La quête du savoir dans toutes ses dimensions est préconisée dans notre livre Saint. Elle est même une exigence morale pour tout musulman et pour tout être humain. Et il est judicieux de saluer dans ce contexte l’effort actuellement consenti en Algérie par de nombreux parents pour l’instruction de leurs enfants et ce retour incontournable à l’essentiel et au fondamental qui constituent les ressorts de l’ascension sociale. Il existe bien entendu d’autres voies et d’autres clés dans ce contexte mais il faut qu’elles nous soient clairement explicitées. Et en aucun cas débrouillardise, roublardise qui souvent conduisent hélas à la rapine ne sauraient devenir des modèles pour nos petits et se substituer à l’école, aux études, au savoir, au travail et à l’effort seules clés de la réussite. 

Un dicton bien populaire de chez nous prétend qu’il vaut mieux être  intelligent et analphabète que l’inverse,  Faham Allah lakraa,  auquel un autre dicton apporte la contradiction en prétendant que celui qui est instruit ne s’égare jamais, LiQraa matlef . Ces deux dictons induisent en réalité dans l’imaginaire populaire mais surtout dans les faits une lutte féroce entre ceux qui ont étudié et qui savent et ceux qui n’ont pas étudié mais qui savent eux aussi. Ce syndrome a structuré en profondeur et depuis très longtemps en Algérie non seulement les mentalités mais les faits comme le déroulement des carrières puisque souvent un cocktail explosif et dissuasif composé d’un brin de savoir, d’un zeste de parcours académique et surtout d’une franche poignée de relations bien ancrées dans le sérail permettent de propulser les uns  dans les « hautes sphères »  et d’envoyer dans « les cordes » ces naïfs qui pensent et qui croient que les meilleurs diplômes académiques et les meilleures distinctions fussent-elles le Nobel leur ouvriront les portes d’une carrière bien remplie et amplement méritée.  

Si les pouvoirs publics essayent aujourd’hui de remédier à  une situation dramatique qui a provoqué le découragement  et contraint à l’exil le meilleur de nos cadres, le syndrome continue cependant de sévir et d’exister sans occulter les dégâts collatéraux qu’il provoque souvent sans le savoir et sans le vouloir notamment en termes d’image de notre pays à l’extérieur.

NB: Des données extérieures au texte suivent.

One subsystem of Path2Models BMID000000141646, a genome-scale metabolic model of Petrotoga mobilis (strain DSM 10674 / SJ95): 6 reactions and 18 genes.
The model assigns no subsystems; reactions are grouped by the KEGG pathway of their KEGG reaction. Arrows are two-way because the pipeline did not curate directions.

1. UDP-N-acetylmuramoyl-L-alanine:D-glutamate ligase(ADP-forming), EC 6.3.2.9
   H(+) + ADP + phosphate + UDP-N-acetylmuramoyl-L-alanyl-D-glutamate(4-) <=> UDP-N-acetylmuramoyl-L-alaninate(3-) + ATP + D-glutamate  (intracellular)
   Genes: Pmob_1819 or MetaCyc_GH51_1867_MONOMER

2. glutamate racemase, EC 5.1.1.3
   L-glutamate <=> D-glutamate  (intracellular)
   Genes: Pmob_0153 or MetaCyc_GH51_154_MONOMER

3. UDP-N-acetylmuramate:L-alanine ligase (ADP-forming), EC 6.3.2.8
   H(+) + UDP-N-acetylmuramoyl-L-alaninate(3-) + ADP + phosphate <=> ATP + L-alanine zwitterion + UDP-N-acetyl-alpha-D-muramate  (intracellular)
   Genes: Pmob_1651 or MetaCyc_GH51_1696_MONOMER

4. L-Glutamine amidohydrolase, EC 1.4.1.13, 1.4.7.1, 3.5.1.2, 3.5.1.38, 4.3.3.6, 6.3.5.4, 6.3.5.5
   H2O + L-glutamine zwitterion <=> NH4(+) + L-glutamate  (intracellular)
   Genes: Pmob_1793 or MetaCyc_GH51_1744_MONOMER or MetaCyc_GH51_1745_MONOMER or MetaCyc_GH51_1955_MONOMER or MetaCyc_GH51_1841_MONOMER

5. L-glutamate:NAD+ oxidoreductase (deaminating), EC 1.4.1.2, 1.4.1.3, 1.4.1.4
   H2O + NAD(+) + L-glutamate <=> H(+) + NADH(2-) + NH4(+) + 2-oxoglutarate  (intracellular)
   Genes: Pmob_1583 or Pmob_1813 or Pmob_0313 or Pmob_1795 or Pmob_1817 or Pmob_1900

6. L-Glutamate:NADP+ oxidoreductase (deaminating), EC 1.4.1.13, 1.4.1.2, 1.4.1.3, 1.4.1.4
   H2O + NADP(+) + L-glutamate <=> H(+) + NH4(+) + 2-oxoglutarate + NADPH  (intracellular)
   Genes: Pmob_1583 or Pmob_1813 or Pmob_0313 or Pmob_1795 or Pmob_1817 or Pmob_1900 or MetaCyc_GH51_1955_MONOMER or MetaCyc_GH51_1861_MONOMER

Subsystem: D-Glutamine and D-glutamate metabolism
One subsystem of rFASTCORMICS_Mouse_brain (BaloniLab/iMiceBrain), a genome-scale metabolic model of Mus musculus: 12 reactions and 11 genes.

reaction | equation | compartment | EC | gene rule | PMID
Alpha-fucosidase, extracellular | Water + Pa6 -> L-Fucose + De-Fuc Form Of Pa6 | extracellular | - | Fuca2 | -
Alpha-fucosidase, lysosomal | Water + Pa6 -> L-Fucose + De-Fuc Form Of Pa6 | lysosome | - | Fuca1 | -
Glycosylasparaginase, lysosomal | Water + De-Fuc Form Of Pa6 -> Protein Asparagine + De-Fuc Form Of Pa6 (Wo Peptide Linkage) | lysosome | - | Aga | -
Endo-beta-N-acetylglucosaminidase, lysosomal | Water + De-Fuc Form Of Pa6 (Wo Peptide Linkage) -> N-Acetyl-D-Glucosamine + De-Fuc, Reducing GlcNac Removed Form Of Pa6 (w/o Peptide Linkage) | lysosome | - | - | -
Sialidase, lysosomal | 2 Water + De-Fuc, Reducing GlcNac Removed Form Of Pa6 (w/o Peptide Linkage) -> 2 N-Acetylneuraminate + De-Fuc, Reducing GlcNac Removed, De-Sia Form Of Pa6 (W/O Peptide Linkage) | lysosome | - | Ctsa and Glb1 and Galns and Neu1 | -
Beta-galactosidase, lysosomal | 2 Water + De-Fuc, Reducing GlcNac Removed, De-Sia Form Of Pa6 (W/O Peptide Linkage) -> De-Fuc, Reducing GlcNac Removed, De-Sia, De-Gal Form Of Pa6 (W/O Peptide Linkage) + 2 D-Galactose | lysosome | - | (Ctsa and Glb1 and Galns and Neu1) or (Ctsa and Glb1) | -
Beta-N-acetylhexosaminidase, lysosomal | 2 Water + De-Fuc, Reducing GlcNac Removed, De-Sia, De-Gal Form Of Pa6 (W/O Peptide Linkage) -> (Alpha-D-Mannosyl)2-Beta-D-Mannosyl-N-Acetylglucosamine + 2 N-Acetyl-D-Glucosamine | lysosome | - | Hexa or Hexb or (Hexa and Hexb) | -
Alpha-mannosidase, lysosomal | 2 Water + (Alpha-D-Mannosyl)2-Beta-D-Mannosyl-N-Acetylglucosamine -> 2 D-Mannose + Beta-1,4-Mannose-N-Acetylglucosamine | lysosome | - | Man2b1 | -
Beta-mannosidase, lysosomal | Water + Beta-1,4-Mannose-N-Acetylglucosamine -> D-Mannose + N-Acetyl-D-Glucosamine | lysosome | - | Manba | -
Glycosylasparaginase, lysosomal | Water + N-Acetyl-Beta-D-Glucosaminyl-1,2-Alpha-D-Mannosyl-1,3-(N-Acetyl-Beta-D-Glucosaminyl-1,2-Alpha-D-Mannosyl-1,6)-(N-Acetyl-Beta-D-Glucosaminyl-1,4)-Beta-D-Mannosyl-1,4-N-Acetyl-Beta-D-Glucosaminyl-R -> Protein Asparagine + N2M2Nmasn (W/O Peptide Linkage) | lysosome | - | Aga | -
Endo-beta-N-acetylglucosaminidase, lysosomal | Water + N2M2Nmasn (W/O Peptide Linkage) -> N-Acetyl-D-Glucosamine + Reducing GlcNac Removed Form Of N2M2Nmasn (W/O Peptide) | lysosome | - | - | -
Beta-N-acetylhexosaminidase, lysosomal | 3 Water + Reducing GlcNac Removed Form Of N2M2Nmasn (W/O Peptide) -> (Alpha-D-Mannosyl)2-Beta-D-Mannosyl-N-Acetylglucosamine + 3 N-Acetyl-D-Glucosamine | lysosome | - | Hexa or Hexb or (Hexa and Hexb) | -

Subsystem: N-glycan degradation
Ascorbate and aldarate metabolism in [Eubacterium] sp. CAG:192 (metagenomic species pangenome msp_0551)
Subsystem of Gut microbiome atlas model msp_0551, a genome-scale metabolic model of [Eubacterium] sp. CAG:192 (metagenomic species pangenome msp_0551). It holds 4 reactions.
The model file names no subsystems; reactions are grouped by the subsystem or pathway that their identifiers have in BiGG, VMH, KEGG or MetaCyc.

reaction | equation | compartment | EC | gene rule | PMID
L-Arabinono-1,4-lactone lactonohydrolase | H2O + L-Arabinono-1,4-lactone → H+ + L-Arabinonate | cytosol | 3.1.1.15 | - | -
L-Gulono-1,4-lactone lactonohydrolase | H2O + L-Gulonolactone → H+ + Gulonate | cytosol | 3.1.1.17, 3.1.1.25 | - | -
L-Dehydroascorbate lactonohydrolase | H2O + Dehydroascorbate → H+ + 2,3-Dioxo-L-gulonate | cytosol | 3.1.1.17 | - | -
rxn07489 | H2O + L-Galactose 1-phosphate → Phosphate + H+ + L-Galactose | cytosol | 3.1.3.- | - | -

Ainsi dans certains de nos medias télévisuels, l’image consternante que nous renvoient des émissions au contenu indigent déclamé par des « experts » au bord de la crise de nerfs en est actuellement l’illustration la plus parfaite. 

A titre d’exemple, le déferlement de haine et de propos gratuits mais combien offensants entendus à l’occasion d’un mauvais résultat sportif (qui nous rappelle ce célèbre traquenard tendu à l’époque à un illustre écrivain) nous révèle qu’aujourd’hui et qu’en termes de critiques et de débats contradictoires (souvent peu contradictoires tant l’unanimité des opinions est souvent acquise entre copains avant l’émission), nous en sommes au no limits. 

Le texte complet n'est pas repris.